Hope lies with G20 nations
The report focuses especially on G20 member countries because they account for around 78 percent of global GHG emissions, as we said earlier. These countries will, thus, determine the extent to which the 2030 emissions gap will be closed.
Six members — China, the European Union (EU), India, Mexico, Russia and Turkey — are projected to meet their national NDC targets with current policies. Among them, three countries — India, Russia and Turkey — are likely to overachieve their emissions cut targets by 15 percent.
India should ramp up its efforts
India’s NDC includes:
- Achievement of 40 percent of installed electricity capacity from non-fossil fuel sources
- Reduction of the emissions intensity of its gross domestic product by 33-35 percent (from 2005 levels) by 2030
- Creation of an additional 2.5-3 billion tonnes of carbon sinks [reservoirs that accumulate and store carbon dioxide] through the planting of additional forest and tree cover.

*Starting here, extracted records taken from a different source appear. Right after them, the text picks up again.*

Schiavo, G.; Rossetto, O.; Catsicas, S.; Polverino de Laureto, P.; DasGupta, B.R.; Benfenati, F.; Montecucco, C. Identification of the nerve terminal targets of botulinum neurotoxin serotypes A, D, and E (1993), J. Biol. Chem., 268, 23784-23787.
Organisms: Clostridium sp., Clostridium sp. F
Protein: F; serotypes BoNT/A, B, D, E [Clostridium sp.]; F [Clostridium sp. F]
Natural substrates and products: Synaptosome-associated protein + H2O -> ? (i.e. SNAP 25, protein of presynaptic membrane) [Clostridium sp.]
Substrates and products: the botulinum neurotoxins are divided into two groups: the A-E type and the B-D-F-tetanus toxin type [Clostridium sp., Clostridium sp. F]; N-ethylmaleimide sensitive factor (i.e. NSF), alpha/beta-SNAP or gamma-SNAP [Clostridium sp., Clostridium sp. F]; Synaptobrevin + H2O -> Hydrolyzed synaptobrevin (i.e. VAMP, neuronal vesicle-associated membrane protein, MW 19000, with 2 isoforms in human, chicken, in rat brain: synaptobrevin/VAMP-1 and synaptobrevin/VAMP-2, cleaves at Gln76-Phe77, the same site as botulin neurotoxin B) [Clostridium sp., Clostridium sp. F]; Synaptobrevin + H2O -> Hydrolyzed synaptobrevin (serotype BoNT/D: cleavage at Lys61-Leu62) [Clostridium sp., Clostridium sp. F]; Synaptobrevin + H2O -> Hydrolyzed synaptobrevin (carrying synaptobrevin/VAMP-2) [Clostridium sp., Clostridium sp. F]; Synaptobrevin + H2O -> Hydrolyzed synaptobrevin (both isoforms are cleaved at the same rate) [Clostridium sp.]; Synaptobrevin + H2O -> Hydrolyzed synaptobrevin (carrying Val76 instead of Gln76 is not hydrolyzed by serotype BoNT/B) [Clostridium sp.]; Synaptobrevin + H2O -> Hydrolyzed synaptobrevin (highly specific neurotoxins) [Clostridium sp.]; Synaptosome-associated protein + H2O -> Hydrolyzed synaptosome-associated protein (serotype BoNT/A and E) [Clostridium sp.]; Synaptosome-associated protein + H2O -> Hydrolyzed synaptosome-associated protein (i.e. SNAP 25, protein of presynaptic membrane) [Clostridium sp.]
Metals and ions: Zinc (zinc-dependent endopeptidase) [Clostridium sp.]
Inhibitors (-): captopril [Clostridium sp.]; EDTA [Clostridium sp.]
Temperature optimum: 37 °C (assay at) [Clostridium sp.]

Schiavo, G.; Shone, C.C.; Rossetto, O.; Alexander, F.C.G.; Montecucco, C. Botulinum neurotoxin serotype F is a zinc endopeptidase specific for VAMP/synaptobrevin (1993), J. Biol. Chem., 268, 11516-11519.
Organisms: Clostridium sp., Clostridium sp. F
Protein: F [Clostridium sp., Clostridium sp. F]
Substrates and products: Synaptobrevin + H2O -> Hydrolyzed synaptobrevin (i.e. VAMP, neuronal vesicle-associated membrane protein, MW 19000, with 2 isoforms in human, chicken, in rat brain: synaptobrevin/VAMP-1 and synaptobrevin/VAMP-2, cleaves at Gln76-Phe77, the same site as botulin neurotoxin B) [Clostridium sp., Clostridium sp. F]; Synaptobrevin + H2O -> Hydrolyzed synaptobrevin (serotype BoNT/F: cleavage at Gln-Lys) [Clostridium sp., Clostridium sp. F]; Synaptobrevin + H2O -> Hydrolyzed synaptobrevin (both isoforms are cleaved at the same rate) [Clostridium sp., Clostridium sp. F]; Synaptobrevin + H2O -> Hydrolyzed synaptobrevin (highly specific neurotoxins) [Clostridium sp., Clostridium sp. F]
Metals and ions: no involvement of cobalt, copper, iron, manganese or nickel, atomic absorption spectroscopy [Clostridium sp.]; Zinc (zinc-dependent endopeptidase) [Clostridium sp.]; Zinc (atom absorption spectroscopy) [Clostridium sp.]; Zinc (1 atom of zinc per molecule botulinum neurotoxin, bound to light chain (i.e. L-chain)) [Clostridium sp.]
Inhibitors (-): 1,10-phenanthroline (r, Zn2+ restores) [Clostridium sp.]; captopril [Clostridium sp.]; EDTA (r, Zn2+ restores) [Clostridium sp.]
Molecular weight: amino acid sequence similarity of clostridial neurotoxins [Clostridium sp.]
Temperature optimum: 37 °C (assay at) [Clostridium sp.]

India’s progress indicates that it can increase its NDCs substantially, said the report, which also suggested that this can be achieved by:
- Planning the transition from coal-fired power plants
- Developing an economy-wide green industrialisation strategy towards zero-emission technologies
- Expanding mass public transit systems
- Developing domestic electric vehicle targets and working towards 100 percent new sales of zero-emission cars
However, key economies of the world continue to drag their feet on promised emission cuts. Seven G20-members — Australia, Brazil, Canada, Japan, the Republic of Korea, South Africa and the United States of America — require varying degrees of action to achieve their NDC, the report said.
In 2009, G20 members adopted a decision to gradually phase out fossil-fuel subsidies but none of them have committed yet to fully phasing these out by a specific deadline. And globally, CO2-centred GHG emissions from fossil fuel use in energy and industry sectors, which dominate overall emissions, grew 2 percent in 2018, reaching a record 37.5 gigatonnes per year, as per the report.